Wednesday, July 29, 2009

Buffet of the Week  

3 comments

So much has happened. Some good news, some bad news.

  • At the World Outgames, a multi-sport event for LGBT people, small bombs were thrown onto the track at the start of the relay run. Police are holding two suspects. Hopefully they're the assholes that did it, because I want them to pay.

  • A Fox News host, Glenn Beck, stated on MSNBC that Obama is a "racist" who has "a deep-seated hatred for white people or the white culture." How these nutjobs get on news channels is beyond me.

  • Congressman Mike Pence (R-IN) introduced a horrifying amendment to ban all federal funding for Planned Parenthood. Thankfully, it was defeated in the House by a vote of 247 to 183.

  • Colin Powell commented on the Gates arrest, stating he's suffered from racial profiling "many times."

  • Senator Kirstin Gillibrand (D-NY) announced yesterday that a Senate hearing on "don't ask, don't tell" will be held in the fall. Contact your senators now to tell them to do everything they can to eliminate this discriminatory policy!

  • Governor Schwarzenegger line-item vetoed close to $52 million in funding to the State Office of AIDS, which would've been used for services such as education, prevention, and testing. Nice.

  • File this under: "hypocrisy." A Tennessee senator and abstinence proponent, resigned after admitting having an affair with a 22 year-old intern. Good riddance.

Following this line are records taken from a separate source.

# De Novo Triacylglycerol Biosynthesis TG(i-24:0/15:0/i-21:0) (SMP0165801)

Organism: Bos taurus
Category: Metabolite Pathway / Metabolic
Propagated by homology from SMP0042593

## Summary
A triglyceride (TG, triacylglycerol, TAG, or triacylglyceride) is an ester derived from glycerol and three fatty acids. Triglycerides are the main constituents of body fat in humans and other animals, as well as vegetable fat. They are also present in the blood to enable the bidirectional transference of adipose fat and blood glucose from the liver, and are a major component of human skin oils. (Wikipedia) De novo biosynthesis of triglycerides is also known as the phosphatidic acid pathway, and it is mainly associated with the liver and adipose tissue. All membrane-localized enzymes are coloured dark green in the image. First, dihydroxyacetone phosphate (or glycerone phosphate) from glycolysis is used by the cytosolic enzyme glycerol-3-phosphate dehydrogenase [NAD(+)] to synthesize sn-glycerol 3-phosphate. Second, the mitochondrial outer membrane enzyme glycerol-3-phosphate acyltransferase esterifies an acyl-group to the sn-1 position of sn-glycerol 3-phosphate to form 1-acyl-sn-glycerol 3-phosphate (lysophosphatidic acid or LPA). The next three steps are localized to the endoplasmic reticulum membrane. The enzyme 1-acyl-sn-glycerol-3-phosphate acyltransferase converts LPA into phosphatidic acid (1,2-diacyl-sn-glycerol 3-phosphate) by esterifying an acyl-group to the sn-2 position of the glycerol backbone. Next, magnesium-dependent phosphatidate phosphatase catalyzes the conversion of phosphatidic acid into diacylglycerol. Last, the enzyme diacylglycerol O-acyltransferase synthesizes triacylglycerol from diacylglycerol and a fatty acyl-CoA.

## Reactions among these elements
1. Dihydroxyacetone phosphate + NADH => Glycerol 3-phosphate + NAD; enzyme: Glycerol-3-phosphate dehydrogenase [NAD(+)], cytoplasmic (GPD1)
2. Isotetracosanoyl-CoA + Glycerol 3-phosphate => Coenzyme A + LysoPA(i-24:0/0:0); enzyme: Glycerol-3-phosphate acyltransferase (GNPAT)
3. LysoPA(i-24:0/0:0) + Pentadecanoyl-CoA => Coenzyme A + PA(i-24:0/15:0); enzyme: 1-Acyl-sn-glycerol-3-phosphate acyltransferase (AGPAT1)
4. PA(i-24:0/15:0) + Water => DG(i-24:0/15:0/0:0) + Phosphate; enzyme: Phosphatidate phosphatase
5. DG(i-24:0/15:0/0:0) + Isoheneicosanoyl-CoA => TG(i-24:0/15:0/i-21:0) + Coenzyme A; enzyme: Diacylglycerol O-acyltransferase

## Proteins
Glycerol-3-phosphate dehydrogenase [NAD(+)], cytoplasmic (GPD1, Q5EA88)

## Metabolites
Coenzyme A; DG(i-24:0/15:0/0:0); Dihydroxyacetone phosphate; Glycerol 3-phosphate; Hydrogen Ion; Isoheneicosanoyl-CoA; Isotetracosanoyl-CoA; LysoPA(i-24:0/0:0); NAD; NADH; PA(i-24:0/15:0); Pentadecanoyl-CoA; Phosphate; TG(i-24:0/15:0/i-21:0); Water

## References
PMID 16305752, PMID 16276094, PMID 11860120, PMID 19393038, PMID 11827942, PMID 12077321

What have you all been reading this week?

What next?

You can also bookmark this post using your favorite bookmarking service:

Related Posts by Categories



3 comments: to “ Buffet of the Week


  • July 30, 2009 at 5:24 PM  

    I was watching Fox and Friends and they had an artical about removing gendered language from textbooks, and were going on and on about what a big deal it was, about how if we don't have chairman or woman and have to just call them a chair how it makes people into nothing more than furniture? I didn't really understand what they were so upset about it seemed pretty darn awesome to me.

    Please excuse the ramble; real life has decreed that I get zero sleep.


  • July 31, 2009 at 11:00 AM  

    There are grave issues of injustices that concern us all that need to be addressed.
    The corruption in American courts is truly shocking!
    I am an advocate currently fighting to uphold the principles of due process in a most disturbing case concerning the rape, battery and near killing of woman left with a broken neck and permanently disabled.
    Barbara Bracci, a hard-working New York State corrections officer claimed she was brutally attacked by her work supervisor, Captain William E. Peek. Bracci had made tape recordings she alleged were of her remorseful attacker confessing to his crimes. The NY State Dept. of Corrections (DOC) took the tapes from her.
    The case went to the Division of Human Rights (SDHR). Bracci wanted her original tapes played in open court. DOC refused to give the tapes back to her and gave them instead, to the presiding administrative law judge (ALJ) who refused to let the court hear them.
    The ALJ then weighed the tapes unlawfully in secret (ex parte, in camera) and ruled they were ‘unreliable.’ So the case was dismissed. Bracci protested that her due process rights were denied and she was granted an Article 78 special proceeding.
    The case went before the Appellate Division, Third Department. Inexplicably, the tapes somehow became 'lost' and SDHR refused to give a verified answer in response to Bracci’s serious charges of corruption. So Bracci having proof her tapes were now destroyed and the opposing party declining to defend their actions, duly filed for summary judgment.
    However, the Appellate justices bizarrely dismissed the claim on May 14, 2009 upholding the lower court’s judgment. But nowhere in the Appellate decision does the term, ‘Article 78’ even appear.
    Shockingly, the higher court had not only condoned the weighing of evidence in secret and then its destruction, it had unlawfully removed Bracci's status as an Article 78 litigant.
    Even a layperson looking at the court’s website under ‘Bracci-v-State Division of Human Rights’ (Case no: 506150) can see that this raped, abused and permanently scarred woman was cheated of her most basic rights to due process rights.
    http://decisions.courts.state.ny.us/ad3/Decisions/2009/506150.pdf
    Now we shall see if the Court of Appeals will be as fair and just on Bracci as they were in the above case. Courts must be compelled to respect every citizen's constitutional rights to a fair hearing.
    You see, I’m British and I grew up with a worldview of American as an honorable civilization. Like most people in the English-speaking world I was greatly influenced by Hollywood movies. I confess to have learned that reality of what American Justice is quite different from what I saw in films. Forget the Sixth and Fourteenth Amendment of the United States, that Bill of Rights nonsense and the Constitution. The practice of law is very different. American Justice is a fiction told in Hollywood. In real life corruption is the methodology of the courtrooms.


  • June 25, 2013 at 8:06 PM  

    Please excuse the ramble; real life has decreed that I get zero sleep.